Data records
■ ■ ■ ■

Riboflavin biosynthesis, plants and bacteria, GTP => riboflavin/FMN/FAD (module M00125, partly present):
Step 1: GTP <=> 2,5-Diamino-6-(5-phospho-D-ribosylamino)pyrimidin-4(3H)-one. GTP + 4 H2O <=> Formate + 2,5-Diamino-6-(5-phospho-D-ribosylamino)pyrimidin-4(3H)-one + 2 Orthophosphate (R00425, EC 3.5.4.25). Catalysed by 3,4-dihydroxy 2-butanone 4-phosphate synthase / GTP cyclohydrolase II: ribA (CYK25_006300).
Step 2: 2,5-Diamino-6-(5-phospho-D-ribosylamino)pyrimidin-4(3H)-one <=> 5-Amino-6-(5'-phosphoribosylamino)uracil. 2,5-Diamino-6-(5-phospho-D-ribosylamino)pyrimidin-4(3H)-one + H2O <=> 5-Amino-6-(5'-phosphoribosylamino)uracil + Ammonia (R03459, EC 3.5.4.26). Catalysed by diaminohydroxyphosphoribosylaminopyrimidine deaminase / 5-amino-6-(5-phosphoribosylamino)uracil reductase: ribD (CYK25_006310).
Step 3: 5-Amino-6-(5'-phosphoribosylamino)uracil <=> 5-Amino-6-(5'-phospho-D-ribitylamino)uracil. 5-Amino-6-(5'-phospho-D-ribitylamino)uracil + NADP+ <=> 5-Amino-6-(5'-phosphoribosylamino)uracil + NADPH + H+ (R03458, EC 1.1.1.193). Catalysed by diaminohydroxyphosphoribosylaminopyrimidine deaminase / 5-amino-6-(5-phosphoribosylamino)uracil reductase: ribD.
Step 4: 5-Amino-6-(5'-phospho-D-ribitylamino)uracil <=> 5-Amino-6-(1-D-ribitylamino)uracil. Reaction R07280. No gene of this genome is placed on this step.
Step 5: New starting compound: D-Ribulose 5-phosphate <=> L-3,4-Dihydroxybutan-2-one 4-phosphate. D-Ribulose 5-phosphate <=> L-3,4-Dihydroxybutan-2-one 4-phosphate + Formate (R07281, EC 4.1.99.12). Catalysed by 3,4-dihydroxy 2-butanone 4-phosphate synthase / GTP cyclohydrolase II: ribA.
Step 6: 5-Amino-6-(1-D-ribitylamino)uracil + L-3,4-Dihydroxybutan-2-one 4-phosphate <=> 6,7-Dimethyl-8-(D-ribityl)lumazine. 5-Amino-6-(1-D-ribitylamino)uracil + L-3,4-Dihydroxybutan-2-one 4-phosphate <=> 6,7-Dimethyl-8-(D-ribityl)lumazine + 2 H2O + Orthophosphate (R04457, EC 2.5.1.78). Catalysed by 6,7-dimethyl-8-ribityllumazine synthase: ribH (CYK25_006295).
Step 7: 6,7-Dimethyl-8-(D-ribityl)lumazine <=> Riboflavin. 2 6,7-Dimethyl-8-(D-ribityl)lumazine <=> Riboflavin + 5-Amino-6-(1-D-ribitylamino)uracil (R00066, EC 2.5.1.9). Catalysed by riboflavin synthase: CYK25_006305.
Step 8: Riboflavin <=> FMN. ATP + Riboflavin <=> ADP + FMN (R00549, EC 2.7.1.26). Catalysed by riboflavin kinase / FMN adenylyltransferase: CYK25_006610.
Step 9: FMN <=> FAD. ATP + FMN <=> Diphosphate + FAD (R00161, EC 2.7.7.2). Catalysed by riboflavin kinase / FMN adenylyltransferase: CYK25_006610.

Heme biosynthesis, plants and bacteria, glutamate => heme (module M00121, partly present):
Step 1: L-Glutamate <=> L-Glutamyl-tRNA(Glu). tRNA(Glu) + L-Glutamate + ATP <=> L-Glutamyl-tRNA(Glu) + Diphosphate + AMP (R05578, EC 6.1.1.17). Catalysed by glutamyl-tRNA synthetase: CYK25_004280.
Step 2: L-Glutamyl-tRNA(Glu) <=> (S)-4-Amino-5-oxopentanoate. L-Glutamyl-tRNA(Glu) + NADPH + H+ <=> (S)-4-Amino-5-oxopentanoate + tRNA(Glu) + NADP+ (R04109, EC 1.2.1.70). Catalysed by glutamyl-tRNA reductase: CYK25_010585.
Step 3: (S)-4-Amino-5-oxopentanoate <=> 5-Aminolevulinate. 5-Aminolevulinate <=> (S)-4-Amino-5-oxopentanoate (R02272, EC 5.4.3.8). Catalysed by glutamate-1-semialdehyde 2,1-aminomutase: CYK25_001160.
Step 4: 5-Aminolevulinate <=> Porphobilinogen. 2 5-Aminolevulinate <=> Porphobilinogen + 2 H2O (R00036, EC 4.2.1.24). Catalysed by porphobilinogen synthase: hemB (CYK25_010645).
Step 5: Porphobilinogen <=> Hydroxymethylbilane. 4 Porphobilinogen + H2O <=> Hydroxymethylbilane + 4 Ammonia (R00084, EC 2.5.1.61). Catalysed by hydroxymethylbilane synthase: hemC (CYK25_010605).
Step 6: Hydroxymethylbilane <=> Uroporphyrinogen III. Hydroxymethylbilane <=> Uroporphyrinogen III + H2O (R03165, EC 4.2.1.75). Catalysed by uroporphyrinogen-III synthase: CYK25_010610.
Step 7: Uroporphyrinogen III <=> Coproporphyrinogen III. Reaction R03197. No gene of this genome is placed on this step.
Step 8: Coproporphyrinogen III <=> Protoporphyrinogen IX. Reaction R03220 or R06895. No gene of this genome is placed on this step.
Step 9: Protoporphyrinogen IX <=> Protoporphyrin. Protoporphyrinogen IX + 3 Quinone <=> Protoporphyrin + 3 Hydroquinone (R09489, EC 1.3.5.3). Catalysed by menaquinone-dependent protoporphyrinogen oxidase: CYK25_008365.
Step 10: Protoporphyrin <=> Heme. Protoporphyrin + Fe2+ <=> Heme + 2 H+ (R00310, EC 4.98.1.1). Catalysed by protoporphyrin/coproporphyrin ferrochelatase: CYK25_010580.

■ ■ ■ ■

> Exercise details: Look above for every line with the word "present" and copy it.

> Expected answer:
Riboflavin biosynthesis, plants and bacteria, GTP => riboflavin/FMN/FAD (module M00125, partly present):
Heme biosynthesis, plants and bacteria, glutamate => heme (module M00121, partly present):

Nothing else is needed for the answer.